И действительно, через четверть часа все кругом стихло, а около полуночи наше путешествие завершилось.
Мне стало грустно — да, да, грустно! — ибо отдых мой закончился и вновь я оказалась лицом к лицу с труднопреодолимыми препятствиями. На палубе холодный воздух и грозная мгла ночи будто осуждали меня за то, что я осмелилась появиться здесь. Огни чужого города, сверкавшие вокруг чужой гавани подобно бесчисленному множеству глаз, с угрозой глядели на меня. Уотсонов встретили друзья, и целая стайка приятелей окружила и увлекла за собой мисс Фэншо, а я… Но я не смела даже сравнивать свое и их положение.
Но все же куда мне идти, где искать пристанища? Бедность не может быть слишком разборчивой. Вручая горничной вознаграждение — она, очевидно, была поражена, получив из источника, на который из-за своей грубости мало надеялась, монету довольно высокого достоинства, — я промолвила:
— Не сочтите за труд указать мне тихую приличную гостиницу, где я могла бы переночевать.
Она не только выполнила мою просьбу, но даже вызвала посыльного и велела ему позаботиться обо мне — именно обо мне, а не о моем чемодане, который находился в таможне.
Я последовала за этим человеком по грубо вымощенной улице, освещаемой лишь мерцающим светом луны, и вскоре он привел меня к гостинице. Я дала ему монету в полшиллинга, но он отказался взять деньги, и я, решив, что этого недостаточно, протянула ему шиллинг, но он и его отверг, весьма возбужденно что-то поясняя на неизвестном мне языке. Слуга, появившийся в освещенной лампой передней, объяснил мне на ломаном английском, что мои иностранные деньги здесь не в ходу. Тогда я дала посыльному соверен, и эта маловажная проблема была разрешена. Я попросила показать мне мою комнату. Морская болезнь давала еще о себе знать, я обессилела и вся дрожала, поэтому ужинать мне не хотелось. Как я была счастлива, когда дверь маленькой комнатки наконец закрылась и я осталась наедине со своей усталостью. Я опять получила возможность отдохнуть, хотя знала, что завтра сомнения мои не рассеются, необходимость напрячь все силы станет еще более настоятельной, опасность нищеты возрастет, борьба за существование ожесточится.
Однако на следующее утро я проснулась со свежими силами и обновленной душой; физическая слабость больше не действовала отупляюще, вернулась способность мыслить здраво, и разум мой был ясен и деятелен.
Я только успела одеться, как в дверь постучали.
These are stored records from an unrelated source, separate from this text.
* L-Glutamate <=> N-Acetyl-L-glutamate. Acetyl-CoA + L-Glutamate <=> CoA + N-Acetyl-L-glutamate (R00259, EC 2.3.1.1). Catalysed by glutamate N-acetyltransferase / amino-acid N-acetyltransferase: TS85_08740.
* N-Acetyl-L-glutamate <=> N-Acetyl-L-glutamate 5-phosphate. ATP + N-Acetyl-L-glutamate <=> ADP + N-Acetyl-L-glutamate 5-phosphate (R02649, EC 2.7.2.8). Catalysed by acetylglutamate kinase: TS85_16680.
* L-Glutamate + L-Aspartate 4-semialdehyde <=> 2-Oxoglutarate + L-2,4-Diaminobutanoate (R06977, EC 2.6.1.76). Catalysed by diaminobutyrate-2-oxoglutarate transaminase: TS85_04690.
* Uroporphyrinogen I <=> Coproporphyrinogen I. Uroporphyrinogen I <=> Coproporphyrinogen I + 4 CO2 (R04972, EC 4.1.1.37). Catalysed by uroporphyrinogen decarboxylase: TS85_20055.
* Protoporphyrin <=> Magnesium protoporphyrin. ATP + Protoporphyrin + Magnesium cation + H2O <=> ADP + Orthophosphate + Magnesium protoporphyrin + 2 H+ (R03877, EC 6.6.1.1). Catalysed by magnesium chelatase subunit H: bchH (TS85_22995); magnesium chelatase subunit D: TS85_22870; magnesium chelatase subunit I: TS85_22865.
* Magnesium protoporphyrin <=> Magnesium protoporphyrin monomethyl ester. S-Adenosyl-L-methionine + Magnesium protoporphyrin <=> S-Adenosyl-L-homocysteine + Magnesium protoporphyrin monomethyl ester (R04237, EC 2.1.1.11). Catalysed by magnesium-protoporphyrin O-methyltransferase: TS85_22985.
* Magnesium protoporphyrin monomethyl ester <=> 13(1)-Hydroxy-magnesium-protoporphyrin IX 13-monomethyl ester. Magnesium protoporphyrin monomethyl ester + NADPH + H+ + Oxygen <=> 13(1)-Hydroxy-magnesium-protoporphyrin IX 13-monomethyl ester + NADP+ + H2O (R06265, EC 1.14.13.81). Catalysed by magnesium-protoporphyrin IX monomethyl ester (oxidative) cyclase: TS85_22955.
* 13(1)-Hydroxy-magnesium-protoporphyrin IX 13-monomethyl ester <=> 13(1)-Oxo-magnesium-protoporphyrin IX 13-monomethyl ester. 13(1)-Hydroxy-magnesium-protoporphyrin IX 13-monomethyl ester + NADPH + H+ + Oxygen <=> 13(1)-Oxo-magnesium-protoporphyrin IX 13-monomethyl ester + NADP+ + 2 H2O (R06266, EC 1.14.13.81). Catalysed by magnesium-protoporphyrin IX monomethyl ester (oxidative) cyclase: TS85_22955.
* 13(1)-Oxo-magnesium-protoporphyrin IX 13-monomethyl ester <=> Divinylprotochlorophyllide. 13(1)-Oxo-magnesium-protoporphyrin IX 13-monomethyl ester + NADPH + H+ + Oxygen <=> Divinylprotochlorophyllide + NADP+ + 2 H2O (R06267, EC 1.14.13.81). Catalysed by magnesium-protoporphyrin IX monomethyl ester (oxidative) cyclase: TS85_22955.
* Heme <=> Heme O. Heme + H2O + trans,trans-Farnesyl diphosphate <=> Heme O + Diphosphate (R07411, EC 2.5.1.141). Catalysed by heme o synthase: TS85_16850.
* Heme O <=> Heme A. Heme O + H2O + 2 Acceptor <=> Heme A + 2 Reduced acceptor (R07412, EC 1.17.99.9). Catalysed by heme a synthase: TS85_12495.
* Heme <=> Biliverdin-IX-delta. Heme + 3 Reduced acceptor + 3 Oxygen <=> Biliverdin-IX-delta + CO + Fe2+ + 3 Acceptor + 3 H2O (R11816, EC 1.14.99.58). Catalysed by heme oxygenase (biliverdin-IX-beta and delta-forming): TS85_04935.
* 3-Phospho-D-glycerate <=> 3-Phospho-D-glyceroyl phosphate. ATP + 3-Phospho-D-glycerate <=> ADP + 3-Phospho-D-glyceroyl phosphate (R01512, EC 2.7.2.3). Catalysed by phosphoglycerate kinase: pgk (TS85_08945).
* 3-Phospho-D-glycerate <=> 3-Phosphonooxypyruvate. 3-Phospho-D-glycerate + NAD+ <=> 3-Phosphonooxypyruvate + NADH + H+ (R01513, EC 1.1.1.95). Catalysed by D-3-phosphoglycerate dehydrogenase / 2-oxoglutarate reductase: TS85_01800.
* L-Serine <=> Pyruvate. L-Serine <=> Pyruvate + Ammonia (R00220, EC 4.3.1.19). Catalysed by threonine dehydratase: TS85_12060, TS85_15565, TS85_18650.
* L-Serine <=> O-Phospho-L-serine. O-Phospho-L-serine + H2O <=> L-Serine + Orthophosphate (R00582, EC 3.1.3.3). Catalysed by phosphoserine phosphatase: TS85_11895.
* O-Phospho-L-serine <=> 3-Phosphonooxypyruvate. O-Phospho-L-serine + 2-Oxoglutarate <=> 3-Phosphonooxypyruvate + L-Glutamate (R04173, EC 2.6.1.52). Catalysed by phosphoserine aminotransferase: TS85_01795.
* L-Cystathionine <=> L-Homocysteine. L-Cystathionine + H2O <=> L-Homocysteine + Ammonia + Pyruvate (R01286, EC 4.4.1.13). Catalysed by cysteine-S-conjugate beta-lyase: TS85_17630.
* L-Homocysteine <=> L-Methionine. 5-Methyltetrahydrofolate + L-Homocysteine <=> Tetrahydrofolate + L-Methionine (R00946, EC 2.1.1.13). Catalysed by 5-methyltetrahydrofolate--homocysteine methyltransferase: TS85_23300, TS85_23305.
* 2-(2'-Methylthio)ethylmalic acid <=> 3-(2'-Methylthio)ethylmalic acid (R08620, EC 4.2.1.170). Catalysed by 3-isopropylmalate/(R)-2-methylmalate dehydratase large subunit: TS85_03010, TS85_14870, TS85_14940, TS85_23110, TS85_23140.
* 2-Oxo-5-methylthiopentanoic acid <=> Homomethionine. 2-Oxo-5-methylthiopentanoic acid + L-Amino acid <=> Homomethionine + 2-Oxo acid (R08622, EC 2.6.1.-). Catalysed by branched-chain amino acid aminotransferase: TS85_12425.
* L-Homocysteine <=> L-Methionine. 5-Methyltetrahydropteroyltri-L-glutamate + L-Homocysteine <=> Tetrahydropteroyltri-L-glutamate + L-Methionine (R04405, EC 2.1.1.14). Catalysed by 5-methyltetrahydropteroyltriglutamate--homocysteine methyltransferase: TS85_00760, TS85_05170.
* 2-Phospho-D-glycerate <=> Phosphoenolpyruvate. 2-Phospho-D-glycerate <=> Phosphoenolpyruvate + H2O (R00658, EC 4.2.1.11). Catalysed by enolase 1/2/3: eno (TS85_06505).
* 2-Phospho-D-glycerate <=> 3-Phospho-D-glycerate (R01518, EC 5.4.2.11). Catalysed by 2,3-bisphosphoglycerate-dependent phosphoglycerate mutase: gpmA (TS85_22270).
* Ammonia <=> L-Glutamine. L-Glutamine + H2O <=> L-Glutamate + Ammonia (R00256, EC 3.5.1.2, 6.3.5.5). Catalysed by carbamoyl-phosphate synthase large subunit: TS85_06465; carbamoyl-phosphate synthase small subunit: TS85_06450; phosphoribosylformylglycinamidine synthase subunit PurQ / glutaminase: TS85_07655.
* L-Proline <=> (S)-1-Pyrroline-5-carboxylate. L-Proline + NAD+ <=> (S)-1-Pyrroline-5-carboxylate + NADH + H+ (R01248, EC 1.5.1.2). Catalysed by pyrroline-5-carboxylate reductase: TS85_12445.
* L-Proline <=> (S)-1-Pyrroline-5-carboxylate. L-Proline + NADP+ <=> (S)-1-Pyrroline-5-carboxylate + NADPH + H+ (R01251, EC 1.5.1.2). Catalysed by pyrroline-5-carboxylate reductase: TS85_12445.
* L-Proline <=> (S)-1-Pyrroline-5-carboxylate. L-Proline + Quinone <=> (S)-1-Pyrroline-5-carboxylate + Hydroquinone (R01253, EC 1.5.5.2). Catalysed by RHH-type transcriptional regulator, proline utilization regulon repressor / proline dehydrogenase / delta 1-pyrroline-5-carboxylate dehydrogenase: putA (TS85_16560).
* ATP + Glycerol <=> ADP + sn-Glycerol 3-phosphate (R00847, EC 2.7.1.30). Catalysed by glycerol kinase: TS85_01580, TS85_09650, TS85_21710.
* Links D-Glyceraldehyde and D-Glycerate. D-Glyceraldehyde + NAD+ + H2O <=> D-Glycerate + NADH + H+ (R01752, EC 1.2.1.3). Catalysed by aldehyde dehydrogenase (NAD+): TS85_07915, TS85_13340.
* CDP-diacylglycerol <=> Phosphatidylserine. CDP-diacylglycerol + L-Serine <=> CMP + Phosphatidylserine (R01800, EC 2.7.8.8). Catalysed by CDP-diacylglycerol---serine O-phosphatidyltransferase: TS85_07130.
* Phosphatidylserine <=> Phosphatidylethanolamine. Phosphatidylserine <=> Phosphatidylethanolamine + CO2 (R02055, EC 4.1.1.65). Catalysed by phosphatidylserine decarboxylase: TS85_07125.
* Phosphatidate <=> CDP-diacylglycerol. CTP + Phosphatidate <=> Diphosphate + CDP-diacylglycerol (R01799, EC 2.7.7.41). Catalysed by phosphatidate cytidylyltransferase: TS85_07160.
* Phosphatidate <=> 1-Acyl-sn-glycerol 3-phosphate. Phosphatidate + CoA <=> 1-Acyl-sn-glycerol 3-phosphate + Acyl-CoA (R02241, EC 2.3.1.51). Catalysed by 1-acyl-sn-glycerol-3-phosphate acyltransferase: TS85_19705.
* Phosphatidylcholine <=> 1,2-Diacyl-sn-glycerol. Phosphatidylcholine + H2O <=> 1,2-Diacyl-sn-glycerol + Choline phosphate (R01312, EC 3.1.4.3). Catalysed by phospholipase C: TS85_12050.
* Phosphatidylcholine <=> (9Z,12Z,15Z)-Octadecatrienoic acid. Phosphatidylcholine + H2O <=> 1-Acyl-sn-glycero-3-phosphocholine + (9Z,12Z,15Z)-Octadecatrienoic acid (R07859, EC 3.1.1.4). Catalysed by phospholipase A1/A2: TS85_21085.
* Phosphatidylcholine <=> (9Z,12Z,15Z)-Octadecatrienoic acid. Phosphatidylcholine + H2O <=> 2-Acyl-sn-glycero-3-phosphocholine + (9Z,12Z,15Z)-Octadecatrienoic acid (R07860, EC 3.1.1.32). Catalysed by phospholipase A1/A2: TS85_21085.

— Войдите, — сказала я, полагая, что это горничная, но в комнату вошел мужчина с грубыми чертами лица и буркнул:
— Тайте фаши клюши, миис.
— Зачем? — удивилась я.
— Тайте, — нетерпеливо повторил он и, чуть ли не выхватив их у меня из рук, добавил: — Вот и хорошо! Скоро полушит свой шимодан.
К счастью, все закончилось благополучно: он оказался служащим таможни. Я понятия не имела, где можно позавтракать, но решила, не без колебаний, спуститься вниз.
Только теперь я обратила внимание на то, чего из-за крайней усталости не заметила накануне, — этот отель оказался большим. Спускаясь по широкой лестнице и задерживаясь на каждой ступеньке (на сей раз я была на редкость медлительна), я во все глаза смотрела на высокие потолки, на расписанные стены, на широкие окна, пропускавшие потоки света, на мрамор с прожилками, по которому я шагала (ступеньки были мраморные, но не очень чистые; на лестнице не было ковров). Сопоставляя все это с размерами чулана, предоставленного мне в качестве комнаты и отличавшегося чрезвычайной скромностью, я предалась философским размышлениям.
Меня поразила прозорливость, с какой слуги и горничные распределяют между гостями удобства пропорционально их достоинству. Каким образом слуги в гостиницах и горничные на судах с первого взгляда определяют, что я, например, лицо, не занимающее высокого положения в обществе и не обремененное капиталом? А они это, несомненно, знают, и я видела, что все они, произведя мгновенный расчет, оценивали меня с точностью до одного пенса. Явление это представлялось мне странным, к тому же оно имело для меня неприятные последствия. Я понимала, в чем тут дело, и мне удавалось не падать духом под гнетом подобных обстоятельств.